[Task requirements]: Please set down, unchanged, the line containing "KEGG R01030" and all the lines that follow it until the data below ends.

[Provided data]:
KBase model GCF_000007765.2: Glycerophospholipid metabolism
Organism: Coxiella burnetii RSA 493
43 reactions and 9 genes.
The model file names no subsystems; reactions are grouped by the subsystem or pathway that their identifiers have in BiGG, VMH, KEGG or MetaCyc.

1. Glycerophosphodiester phosphodiesterase (Glycerophosphoglycerol) (rxn08669_c0), EC 3.1.4.46
   H2O + Glycerophosphoglycerol -> H+ + Glycerol-3-phosphate + Glycerol  (cytosol)
   Genes: CBU_0642

2. sn-Glycerol-3-phosphate:NADP+ 2-oxidoreductase (rxn00612_c0), EC 1.1.1.94
   NADP + Glycerol-3-phosphate <-> NADPH + H+ + Glycerone-phosphate  (cytosol)
   Genes: gpsA [CBU_1518]
   KEGG R00844

3. sn-Glycerol-3-phosphate:NAD+ 2-oxidoreductase (rxn00611_c0), EC 1.1.1.8, 1.1.1.94
   NAD + Glycerol-3-phosphate <-> NADH + H+ + Glycerone-phosphate  (cytosol)
   Genes: gpsA [CBU_1518]
   KEGG R00842

4. sn-Glycerol-3-phosphate:(acceptor) 2-oxidoreductase (rxn00616_c0), EC 1.1.5.3, 1.1.99.5
   FAD + H+ + Glycerol-3-phosphate <-> Glycerone-phosphate + FADH2  (cytosol)
   Genes: glpD [CBU_0931]
   KEGG R00848

5. glycerol-3-phosphate acyltransferase (C18:0) (rxn08551_c0), EC 2.3.1.15
   H+ + Glycerol-3-phosphate + Octadecanoyl-ACP -> ACP + 1-octadecanoyl-sn-glycerol 3-phosphate  (cytosol)
   Genes: CBU_1239 and plsX [CBU_0492]

6. 1-octadecanoyl-sn-glycerol 3-phosphate O-acyltransferase (n-C18:0) (rxn08088_c0), EC 2.3.1.51
   2 H+ + Octadecanoyl-ACP + 1-octadecanoyl-sn-glycerol 3-phosphate -> ACP + 1,2-dioctadecanoyl-sn-glycerol 3-phosphate  (cytosol)
   Genes: CBU_0029

7. CDP-diacylglycerol synthetase (n-C18:0) (rxn08311_c0), EC 2.7.7.41
   CTP + 1,2-dioctadecanoyl-sn-glycerol 3-phosphate <-> PPi + H+ + CDP-1,2-dioctadecanoylglycerol  (cytosol)
   Genes: cdsA [CBU_1381]

8. Phosphatidylserine syntase (n-C18:0) (rxn09210_c0), EC 2.7.8.8
   L-Serine + CDP-1,2-dioctadecanoylglycerol -> CMP + 2 H+ + phosphatidylserine dioctadecanoyl  (cytosol)
   Genes: pssA [CBU_0097]

9. Phosphatidylserine decarboxylase (n-C18:0) (rxn09202_c0), EC 4.1.1.65
   2 H+ + phosphatidylserine dioctadecanoyl -> CO2 + phosphatidylethanolamine dioctadecanoyl  (cytosol)

10. Phosphatidylglycerol synthase (n-C18:0) (rxn09113_c0), EC 2.7.8.5
   Glycerol-3-phosphate + CDP-1,2-dioctadecanoylglycerol <-> CMP + Phosphatidylglycerophosphate dioctadecanoyl  (cytosol)
   Genes: pgsA [CBU_1034]

11. phosphatidylglycerol phosphate phosphatase (n-C18:0) (rxn09106_c0), EC 3.1.3.27
   H2O + Phosphatidylglycerophosphate dioctadecanoyl -> Phosphate + H+ + Phosphatidylglycerol dioctadecanoyl  (cytosol)

12. Phosphatidylglycerol synthase (n-C16:0) (rxn09111_c0), EC 2.7.8.5
   Glycerol-3-phosphate + CDP-1,2-dihexadecanoylglycerol <-> CMP + Phosphatidylglycerophosphate dihexadecanoyl  (cytosol)
   Genes: pgsA [CBU_1034]

13. Phosphatidylglycerol synthase (n-C18:1) (rxn09114_c0), EC 2.7.8.5
   Glycerol-3-phosphate + CDP-1,2-dioctadec-11-enoylglycerol <-> CMP + Phosphatidylglycerophosphate dioctadec-11-enoyl  (cytosol)
   Genes: pgsA [CBU_1034]

14. glycerol-3-phosphate acyltransferase (C12:0) (rxn08546_c0), EC 2.3.1.15
   Glycerol-3-phosphate + Dodecanoyl-ACP -> ACP + 1-dodecanoyl-sn-glycerol 3-phosphate  (cytosol)
   Genes: CBU_1239 and plsX [CBU_0492]

15. 1-tetradecanoyl-sn-glycerol 3-phosphate O-acyltransferase (n-C12:0) (rxn08083_c0), EC 2.3.1.51
   H+ + Dodecanoyl-ACP + 1-dodecanoyl-sn-glycerol 3-phosphate -> ACP + 1,2-didodecanoyl-sn-glycerol 3-phosphate  (cytosol)
   Genes: CBU_0029

16. CDP-diacylglycerol synthetase (n-C12:0) (rxn08306_c0), EC 2.7.7.41
   CTP + 1,2-didodecanoyl-sn-glycerol 3-phosphate <-> PPi + H+ + CDP-1,2-didodecanoylglycerol  (cytosol)
   Genes: cdsA [CBU_1381]

17. Phosphatidylserine syntase (n-C12:0) (rxn09205_c0), EC 2.7.8.8
   L-Serine + CDP-1,2-didodecanoylglycerol -> CMP + 2 H+ + phosphatidylserine didodecanoyl  (cytosol)
   Genes: pssA [CBU_0097]

18. Phosphatidylglycerol synthase (n-C12:0) (rxn09108_c0), EC 2.7.8.5
   Glycerol-3-phosphate + CDP-1,2-didodecanoylglycerol <-> CMP + Phosphatidylglycerophosphate didodecanoyl  (cytosol)
   Genes: pgsA [CBU_1034]

19. glycerol-3-phosphate acyltransferase (C14:0) (rxn08547_c0), EC 2.3.1.15
   Glycerol-3-phosphate + Myristoyl-ACP -> ACP + 1-tetradecanoyl-sn-glycerol 3-phosphate  (cytosol)
   Genes: CBU_1239 and plsX [CBU_0492]

20. 1-tetradecanoyl-sn-glycerol 3-phosphate O-acyltransferase (n-C14:0) (rxn08084_c0), EC 2.3.1.51
   H+ + Myristoyl-ACP + 1-tetradecanoyl-sn-glycerol 3-phosphate -> ACP + 1,2-ditetradecanoyl-sn-glycerol 3-phosphate  (cytosol)
   Genes: CBU_0029

21. CDP-diacylglycerol synthetase (n-C14:0) (rxn08307_c0), EC 2.7.7.41
   CTP + 1,2-ditetradecanoyl-sn-glycerol 3-phosphate <-> PPi + H+ + CDP-1,2-ditetradecanoylglycerol  (cytosol)
   Genes: cdsA [CBU_1381]

22. Phosphatidylserine syntase (n-C14:0) (rxn09206_c0), EC 2.7.8.8
   L-Serine + CDP-1,2-ditetradecanoylglycerol -> CMP + 2 H+ + phosphatidylserine ditetradecanoyl  (cytosol)
   Genes: pssA [CBU_0097]

23. Phosphatidylglycerol synthase (n-C14:0) (rxn09109_c0), EC 2.7.8.5
   Glycerol-3-phosphate + CDP-1,2-ditetradecanoylglycerol <-> CMP + Phosphatidylglycerophosphate ditetradecanoyl  (cytosol)
   Genes: pgsA [CBU_1034]

24. glycerol-3-phosphate acyltransferase (C18:1) (rxn08552_c0), EC 2.3.1.15
   2 H+ + Glycerol-3-phosphate + Octadecenoyl-ACP -> ACP + 1-octadec-11-enoyl-sn-glycerol 3-phosphate  (cytosol)
   Genes: CBU_1239 and plsX [CBU_0492]

25. 1-octadec-7-enoyl-sn-glycerol 3-phosphate O-acyltransferase (n-C18:1) (rxn08089_c0), EC 2.3.1.51
   H+ + Octadecenoyl-ACP + 1-octadec-11-enoyl-sn-glycerol 3-phosphate -> ACP + 1,2-dioctadec-11-enoyl-sn-glycerol 3-phosphate  (cytosol)
   Genes: CBU_0029

26. CDP-diacylglycerol synthetase (n-C18:1) (rxn08312_c0), EC 2.7.7.41
   CTP + 1,2-dioctadec-11-enoyl-sn-glycerol 3-phosphate <-> PPi + H+ + CDP-1,2-dioctadec-11-enoylglycerol  (cytosol)
   Genes: cdsA [CBU_1381]

27. Phosphatidylserine syntase (n-C18:1) (rxn09211_c0), EC 2.7.8.8
   L-Serine + CDP-1,2-dioctadec-11-enoylglycerol -> CMP + 2 H+ + phosphatidylserine dioctadec-11-enoyl  (cytosol)
   Genes: pssA [CBU_0097]

28. Phosphatidylglycerol synthase (n-C14:1) (rxn09110_c0), EC 2.7.8.5
   Glycerol-3-phosphate + CDP-1,2-ditetradec-7-enoylglycerol <-> CMP + Phosphatidylglycerophosphate ditetradec-7-enoyl  (cytosol)
   Genes: pgsA [CBU_1034]

29. glycerol-3-phosphate acyltransferase (C14:1) (rxn08548_c0), EC 2.3.1.15
   2 H+ + Glycerol-3-phosphate + Tetradecenoyl-ACP -> ACP + 1-tetradec-7-enoyl-sn-glycerol 3-phosphate  (cytosol)
   Genes: CBU_1239 and plsX [CBU_0492]

30. 1-tetradec-7-enoyl-sn-glycerol 3-phosphate O-acyltransferase (n-C14:1) (rxn08085_c0), EC 2.3.1.51
   H+ + Tetradecenoyl-ACP + 1-tetradec-7-enoyl-sn-glycerol 3-phosphate -> ACP + 1,2-ditetradec-7-enoyl-sn-glycerol 3-phosphate  (cytosol)
   Genes: CBU_0029

31. CDP-diacylglycerol synthetase (n-C14:1) (rxn08308_c0), EC 2.7.7.41
   CTP + 1,2-ditetradec-7-enoyl-sn-glycerol 3-phosphate <-> PPi + H+ + CDP-1,2-ditetradec-7-enoylglycerol  (cytosol)
   Genes: cdsA [CBU_1381]

32. Phosphatidylserine syntase (n-C14:1) (rxn09207_c0), EC 2.7.8.8
   L-Serine + CDP-1,2-ditetradec-7-enoylglycerol -> CMP + 2 H+ + phosphatidylserine ditetradec-7-enoyl  (cytosol)
   Genes: pssA [CBU_0097]

33. glycerol-3-phosphate acyltransferase (C16:1) (rxn08550_c0), EC 2.3.1.15
   2 H+ + Glycerol-3-phosphate + Hexadecenoyl-ACP -> ACP + 1-hexadec-9-enoyl-sn-glycerol 3-phosphate  (cytosol)
   Genes: CBU_1239 and plsX [CBU_0492]

34. 1-hexadec-7-enoyl-sn-glycerol 3-phosphate O-acyltransferase (n-C16:1) (rxn08087_c0), EC 2.3.1.51
   H+ + Hexadecenoyl-ACP + 1-hexadec-9-enoyl-sn-glycerol 3-phosphate -> ACP + 1,2-dihexadec-9-enoyl-sn-glycerol 3-phosphate  (cytosol)
   Genes: CBU_0029

35. CDP-diacylglycerol synthetase (n-C16:1) (rxn08310_c0), EC 2.7.7.41
   CTP + 1,2-dihexadec-9-enoyl-sn-glycerol 3-phosphate <-> PPi + H+ + CDP-1,2-dihexadec-9-enoylglycerol  (cytosol)
   Genes: cdsA [CBU_1381]

36. Phosphatidylserine syntase (n-C16:1) (rxn09209_c0), EC 2.7.8.8
   L-Serine + CDP-1,2-dihexadec-9-enoylglycerol -> CMP + 2 H+ + phosphatidylserine dihexadec-9-enoyl  (cytosol)
   Genes: pssA [CBU_0097]

37. Phosphatidylglycerol synthase (n-C16:1) (rxn09112_c0), EC 2.7.8.5
   Glycerol-3-phosphate + CDP-1,2-dihexadec-9-enoylglycerol <-> CMP + Phosphatidylglycerophosphate dihexadec-9-enoyl  (cytosol)
   Genes: pgsA [CBU_1034]

38. glycerol-3-phosphate acyltransferase (C16:0) (rxn08549_c0), EC 2.3.1.15
   2 H+ + Glycerol-3-phosphate + Palmitoyl-ACP -> ACP + 1-hexadecanoyl-sn-glycerol 3-phosphate  (cytosol)
   Genes: CBU_1239 and plsX [CBU_0492]

39. 1-hexadecanoyl-sn-glycerol 3-phosphate O-acyltransferase (n-C16:0) (rxn08086_c0), EC 2.3.1.51
   H+ + Palmitoyl-ACP + 1-hexadecanoyl-sn-glycerol 3-phosphate -> ACP + 1,2-dihexadecanoyl-sn-glycerol 3-phosphate  (cytosol)
   Genes: CBU_0029

40. CDP-diacylglycerol synthetase (n-C16:0) (rxn08309_c0), EC 2.7.7.41
   CTP + 1,2-dihexadecanoyl-sn-glycerol 3-phosphate <-> PPi + H+ + CDP-1,2-dihexadecanoylglycerol  (cytosol)
   Genes: cdsA [CBU_1381]

41. Phosphatidylserine syntase (n-C16:0) (rxn09208_c0), EC 2.7.8.8
   L-Serine + CDP-1,2-dihexadecanoylglycerol -> CMP + 2 H+ + phosphatidylserine dihexadecanoyl  (cytosol)
   Genes: pssA [CBU_0097]

42. sn-Glycero-3-phosphocholine glycerophosphohydrolase (rxn00758_c0), EC 3.1.4.2, 3.1.4.46
   H2O + Glycerophosphocholine -> H+ + Glycerol-3-phosphate + Choline  (cytosol)
   Genes: CBU_0642
   KEGG R01030

43. sn-Glycero-3-phosphoethanolamine glycerophosphohydrolase (rxn01073_c0), EC 3.1.4.2, 3.1.4.46
   H2O + Glycerophosphoethanolamine -> H+ + Glycerol-3-phosphate + Aminoethanol  (cytosol)
   Genes: CBU_0642
   KEGG R01470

[Your response]:
   KEGG R01030

43. sn-Glycero-3-phosphoethanolamine glycerophosphohydrolase (rxn01073_c0), EC 3.1.4.2, 3.1.4.46
   H2O + Glycerophosphoethanolamine -> H+ + Glycerol-3-phosphate + Aminoethanol  (cytosol)
   Genes: CBU_0642
   KEGG R01470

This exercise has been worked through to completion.